Алексей вышел из храма и действительно увидел на скамеечке священника, углубившегося в размышления.
— Здравствуйте, отец Дионисий.
— И вы здравствуйте, сын мой.
«Отцу» было примерно столько же лет, сколько и Алексею.
— Говорят, вы знаете о кладбищах и кладбищенских храмах все.
— Все знает лишь наш Господь, — строго поправил его отец Дионисий. — А я в меру своих сил и с помощью Божией пытаюсь написать историю московских православный погостов.
— Огромный труд! — искренне воскликнул Алексей.
— Надеюсь, богоугодный, — сказал его собеседник. — В самом начале нашего века вышла в свет трехтомная книга «Московский некрополь». С тех пор ничего подобного не издавалось. А между тем погосты, кладбища — это важная часть материальной и духовной культуры народа.
С такой точкой зрения Алексей сталкивался впервые.
— Отец…
— В миру я Павел Прокопьевич, — с достоинством представился священник. — Зовите меня так, ибо, вижу, к вере вы лишь идете…

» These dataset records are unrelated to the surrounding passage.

A KEGG organism pathway
Organism: Francisella philomiragia O#319-067 (Prokaryotes > Bacteria > other Gammaproteobacteria > Francisella)

[Reactions]
  L-Methionine => S-Adenosyl-L-methionine. Orthophosphate + Diphosphate + S-Adenosyl-L-methionine <=> ATP + L-Methionine + H2O (R00177, EC 2.5.1.6). Catalysed by S-adenosylmethionine synthetase: metK (KU46_267).
  3-Dehydroshikimate => 3,5-Dehydroshikimate. 3-Dehydroshikimate + NADP+ <=> 3,5-Dehydroshikimate + NADPH + H+ (R12885, EC 1.1.1.25). Catalysed by shikimate dehydrogenase: aroE (KU46_590).

This pathway is Biosynthesis of various plant secondary metabolites - Francisella philomiragia O#319-067.
KEGG pathway fpx00999
Class: Metabolism > Biosynthesis of other secondary metabolites
trehalose degradation II (cytosolic) in an organism or community that the file does not name
Subsystem of L_lactis_3A (DriesClose/Validation-PaRMMoSaHN), a genome-scale metabolic model of an organism or community that the file does not name. It holds 3 reactions and 1 gene.

reaction | equation | compartment | EC | gene rule | PMID
ATP:D-glucose 6-phosphotransferase | D-Glucose + ATP => H+ + ADP + D-glucose-6-phosphate | cytosol | 2.7.1.1, 2.7.1.2 | EABAIN_11245 | -
ATP:beta-D-glucose 6-phosphotransferase | beta-D-Glucose + ATP => H+ + ADP + beta-D-Glucose 6-phosphate | cytosol | 2.7.1.1, 2.7.1.2 | EABAIN_11245 | -
ATP:alpha-D-glucose 6-phosphotransferase | ATP + ALPHA-D-GLUCOSE => H+ + ADP + 6-O-phosphonato-alpha-D-glucopyranose | cytosol | 2.7.1.1, 2.7.1.2 | EABAIN_11245 | -
134. CTP:pyruvate 2-O-phosphotransferase (rxn00411_c0), EC 2.7.1.40
   Pyruvate + CTP → Phosphoenolpyruvate + H+ + CDP  (cytosol)
   Genes: WP_109216463.1

135. pyruvate carboxylase (rxn11274_c0)
   H2O + ATP + CO2 + Pyruvate → ADP + Phosphate + Oxaloacetate + 2 H+  (cytosol)

136. 2-oxoglutarate synthase (rev) (rxn05939_c0), EC 1.2.7.3
   CO2 + H+ + Succinyl-CoA + Reducedferredoxin ⇌ CoA + 2-Oxoglutarate + Oxidizedferredoxin  (cytosol)
   Genes: WP_109215772.1

137. 8-methyl-trans-dec-2-enoyl-ACP:NAD+ oxidoreductase (A-specific) (rxn05435_c0), EC 1.3.1.0
   8-methyl-trans-dec-2-enoyl-ACP + NADH + H+ → 8-methyl-decanoyl-ACP + NAD  (cytosol)
   Genes: WP_158582229.1

138. 14-methyl-trans-pentadec-2-enoyl-ACP:NAD+ oxidoreductase (A-specific) (rxn05450_c0), EC 1.3.1.0
   14-methyl-trans-pentadec-2-enoyl-ACP + NADH + H+ → 14-methyl-pentadecanoyl-ACP + NAD  (cytosol)
   Genes: WP_158582229.1

139. 4-methyl-3-oxo-pentanoyl-ACP:NADP+ oxidoreductase (rxn05410_c0), EC 1.1.1.0
   4-methyl-3-oxo-pentanoyl-ACP + NADPH + H+ ⇌ 4-methyl-3-hydroxy-pentanoyl-ACP + NADP  (cytosol)
   Genes: WP_158582161.1 or WP_270362755.1

140. 10-methyl-3-oxo-undecanoyl-ACP:NADP+ oxidoreductase (rxn05422_c0), EC 1.1.1.0
   10-methyl-3-oxo-undecanoyl-ACP + NADPH + H+ ⇌ 10-methyl-3-hydroxy-undecanoyl-ACP + NADP  (cytosol)
   Genes: WP_158582161.1 or WP_270362755.1

141. 5-methyl-3-oxo-hexanoyl-ACP:NADP+ oxidoreductase (rxn05385_c0), EC 1.1.1.0
   5-methyl-3-oxo-hexanoyl-ACP + NADPH + H+ ⇌ 5-methyl-3-hydroxy-hexanoyl-ACP + NADP  (cytosol)
   Genes: WP_158582161.1 or WP_270362755.1

142. Undecaprenyl-diphospho-N-acetylmuramoyl-(N-acetylglucosamine)- (rxn03406_c0), EC 6.3.1.2
   Undecaprenyl-diphospho-N-acetylmuramoyl-(N-acetylglucosamine)-L-alanyl-D-glutamyl-L-lysyl-D-alanyl-D-alanine + ATP + NH3 → Undecaprenyl-diphospho-N-acetylmuramoyl-(N-acetylglucosamine)-L-alanyl-D-glutaminyl-L-lysyl-D-alanyl-D-alanine + ADP + Phosphate + H+  (cytosol)
   Genes: WP_118702708.1

143. 10-methyl-trans-undec-2-enoyl-ACP:NAD+ oxidoreductase (A-specific) (rxn05448_c0), EC 1.3.1.0
   10-methyl-trans-undec-2-enoyl-ACP + NADH + H+ → 10-methyl-undecanoyl-ACP + NAD  (cytosol)
   Genes: WP_158582229.1

144. 6-methyl-trans-hept-2-enoyl-ACP:NAD+ oxidoreductase (A-specific) (rxn05446_c0), EC 1.3.1.0
   6-methyl-trans-hept-2-enoyl-ACP + NADH + H+ → 6-methyl-heptanoyl-ACP + NAD  (cytosol)
   Genes: WP_158582229.1

145. guanylate kinase (GMP:dATP) (rxn09562_c0)
   H+ + dATP + GMP ⇌ GDP + dADP  (cytosol)
   Genes: WP_109214587.1

146. Isomaltose 6-alpha-D-glucanohydrolase (rxn01259_c0), EC 3.2.1.10
   Brachiose + H2O → 2 D-Glucose  (cytosol)
   Genes: WP_243115662.1

147. RNA transcription (rxn13784_c0)
   → RNA transcription  (cytosol)
   Genes: (WP_270367905.1 or WP_109214645.1) and WP_270367071.1 and WP_177957936.1 and (WP_270367337.1 or WP_177957583.1) and WP_109216017.1 and (WP_270367905.1 or WP_109214645.1) and WP_109215619.1

148. murein D,D-carboxypeptidase (murein5p4p) (periplasm) (rxn08893_c0), EC 3.4.16.4
   two linked disacharide pentapeptide and tetrapeptide murein units (uncrosslinked, middle of chain) + H2O ⇌ D-Alanine + two linked disacharide tetrapeptide murein units (uncrosslinked, middle of chain)  (cytosol)
   Genes: WP_270367641.1 or WP_118702275.1 or WP_055218800.1 or WP_270368123.1 or WP_270366550.1 or WP_158582199.1 or WP_270367271.1

149. murein D,D-carboxypeptidase (murein5px4p) (periplasm) (rxn08890_c0), EC 3.4.16.4
   two disacharide linked murein units, pentapeptide crosslinked tetrapeptide (A2pm->D-ala) (middle of chain) + H2O ⇌ D-Alanine + two disacharide linked murein units, tetrapeptide corsslinked tetrapeptide (A2pm->D-ala) (middle of chain)  (cytosol)
   Genes: WP_270367641.1 or WP_118702275.1 or WP_055218800.1 or WP_270368123.1 or WP_270366550.1 or WP_158582199.1 or WP_270367271.1

150. D-alanine-poly(phosphoribitol) ligase (rxn10191_c0), EC 6.1.1.13
   45 ATP + 45 D-Alanine + Prenol-45n teichoic acid → Prenol-45n teichoic acid-alanine substituted + 45 PPi + 45 AMP + 90 H+  (cytosol)

151. stearoyl-lipoteichoic acid synthesis (n=24), unlinked, D-alanine substituted (rxn10318_c0)
   24 ATP + 24 D-Alanine + Stearoyllipoteichoic acid (n=24), linked, unsubstituted → 24 PPi + 24 AMP + 48 H+ + Stearoyllipoteichoic acid (n=24), linked, D-alanine substituted  (cytosol)

152. murein D,D-endopeptidase (murein4px4p) (periplasm) (rxn08895_c0)
   two disacharide linked murein units, tetrapeptide corsslinked tetrapeptide (A2pm->D-ala) (middle of chain) + H2O ⇌ two linked disacharide tetrapeptide murein units (uncrosslinked, middle of chain)  (cytosol)
   Genes: WP_270367641.1 or WP_118702275.1 or WP_055218800.1 or WP_270368123.1 or WP_270366550.1 or WP_158582199.1 or WP_270367271.1

153. 3-hydroxyacyl-[acyl-carrier-protein] dehydratase (n-C18:1) (rxn07980_c0), EC 4.2.1.61
   (R)-3-hydroxy-cis-vacc-11-enoyl-[acyl-carrier protein] ⇌ trans-3-cis-11-vacceoyl-[acyl-carrier protein] + H2O  (cytosol)
   Genes: WP_109216975.1 or WP_109216890.1

154. CDP-diacylglycerol synthetase (n-C12:0) (rxn08306_c0), EC 2.7.7.41
   1,2-didodecanoyl-sn-glycerol 3-phosphate + CTP → CDP-1,2-didodecanoylglycerol + PPi + H+  (cytosol)
   Genes: WP_270367507.1

155. 7-methyl-3-oxo-octanoyl-ACP:NADP+ oxidoreductase (rxn05389_c0), EC 1.1.1.0
   7-methyl-3-oxo-octanoyl-ACP + NADPH + H+ ⇌ NADP + 7-methyl-3-hydroxy-octanoyl-ACP  (cytosol)
   Genes: WP_158582161.1 or WP_270362755.1

156. 7-methyl-3-hydroxy-octanoyl-ACP hydro-lyase (rxn05390_c0), EC 4.2.1.0
   7-methyl-3-hydroxy-octanoyl-ACP ⇌ H2O + 7-methyl-trans-oct-2-enoyl-ACP  (cytosol)
   Genes: WP_109216975.1 or WP_109216890.1

157. 7-methyl-trans-oct-2-enoyl-ACP:NAD+ oxidoreductase (A-specific) (rxn05440_c0), EC 1.3.1.0
   NADH + 7-methyl-trans-oct-2-enoyl-ACP + H+ → NAD + 7-methyl-octanoyl-ACP  (cytosol)
   Genes: WP_158582229.1

158. Acetyl-CoA:maltose O-acetyltransferase (rxn01133_c0), EC 2.3.1.79
   Acetyl-CoA + Maltose → Acetyl-maltose + CoA  (cytosol)
   Genes: WP_270368022.1

159. aminopeptidase (rxn12643_c0), EC 3.4.13.18
   Ala-Leu + H2O → L-Alanine + L-Leucine  (cytosol)
   Genes: WP_118702724.1 or WP_118703045.1

160. FACOAL170(anteiso) (rxn05251_c0), EC 6.2.1.3
   fa12 + ATP + CoA → fa12coa + PPi + AMP  (cytosol)
   Genes: WP_270366540.1 or WP_270368277.1

161. Protein biosynthesis (rxn13782_c0)
   → Protein biosynthesis  (cytosol)
   Genes: (WP_270367390.1 and (WP_270367484.1 or WP_118392684.1 or WP_270367497.1) and WP_118701776.1 and WP_109214975.1 and WP_109216268.1 and WP_109214643.1 and WP_270367704.1 and rpmA and WP_109216008.1 and WP_109216006.1 and WP_109215841.1 and rpsU and ACIRUQ_RS00275 and WP_109217041.1 and WP_109214488.1 and WP_109216014.1 and WP_021738935.1 and (WP_118702960.1 or WP_270367421.1) and rplP and WP_109216099.1 and rpmI and rpsS and rpsJ and WP_270367419.1 and WP_109216601.1 and WP_109215998.1 and WP_109215387.1 and WP_109215714.1 and WP_109215494.1 and rplN and WP_109216792.1 and rpmH and WP_109214972.1 and WP_109214541.1 and WP_109215999.1 and WP_270367420.1 and WP_109216003.1 and WP_270367644.1 and WP_109216009.1 and WP_109217035.1 and WP_177956883.1 and WP_109214518.1 and rpmG and WP_270367773.1 and WP_109216001.1 and WP_109214550.1 and WP_109214347.1 and rpsQ and WP_109216124.1 and WP_109214642.1 and WP_109216005.1 and WP_270367411.1 and WP_109216004.1 and rpsF and rpmJ and WP_207657009.1 and WP_270366653.1 and rpsO and WP_109216007.1 and WP_109216018.1 and WP_109216016.1 and WP_270363552.1 and rpmE and WP_177976359.1 and WP_109214647.1 and WP_270366654.1 and WP_109216015.1 and rplV and WP_109215353.1 and rpmC and WP_109214610.1 and WP_109216002.1) or WP_109214644.1 or WP_270368280.1 or WP_270367146.1 or WP_109214641.1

— Это уж точно, — вздохнул Алексей. Он и сам не знал, верующий ли он. В последние годы стало модным носить крестики, но Алексей считал это несерьезным, ибо видел крестики и на отъявленных блядях московского разлива, и на бугаях-«шкафах», и на мошенниках-бизнесменах. Одна мысль грела сердце — этим есть что отмаливать и бояться Божьего суда.
Он представился случайному собеседнику:
— А я Алексей Георгиевич, журналист.
— Значит, мы почти коллеги. Я работаю в издательском отделе Московской патриархии. По светской специальности — историк.
— Вы и в самом деле намерены написать историю московских погостов и кладбищ? — с уважением поинтересовался Алексей. — Под силу ли такой труд одному человеку?
— Бог поможет, — смиренно ответил Павел Прокопьевич.
Алексей решил, что пока Бог помогает ему, послав встречу с эрудированным и, очевидно, много знающим по интересующей его проблеме человеком. Он прикидывал, как бы без назойливости разговорить Павла Прокопьевича. Тот сам пошел ему навстречу.
— Я вижу вас, сравнительно молодого человека, интересуют кладбища и храмы при них. Смею полюбопытствовать почему? В вашем возрасте редко задумываются о местах вечной печали.
Костров быстро подумал про себя, что не следует скрывать истинную причину своего интереса. Павел Прокопьевич производил впечатление проницательного человека: поймает его на неискренности и замкнется, уйдет в себя. Он решил, что скажет правду, но не всю, ибо не стоит афишировать на весь белый свет, что он ведет розыск убийц похоронных бизнесменов.
— Видите ли, редакция, в которой я работаю, поручила мне написать материал об убийстве владельцев фирмы «Харон» в ресторане «Вечность». Слышали о нем?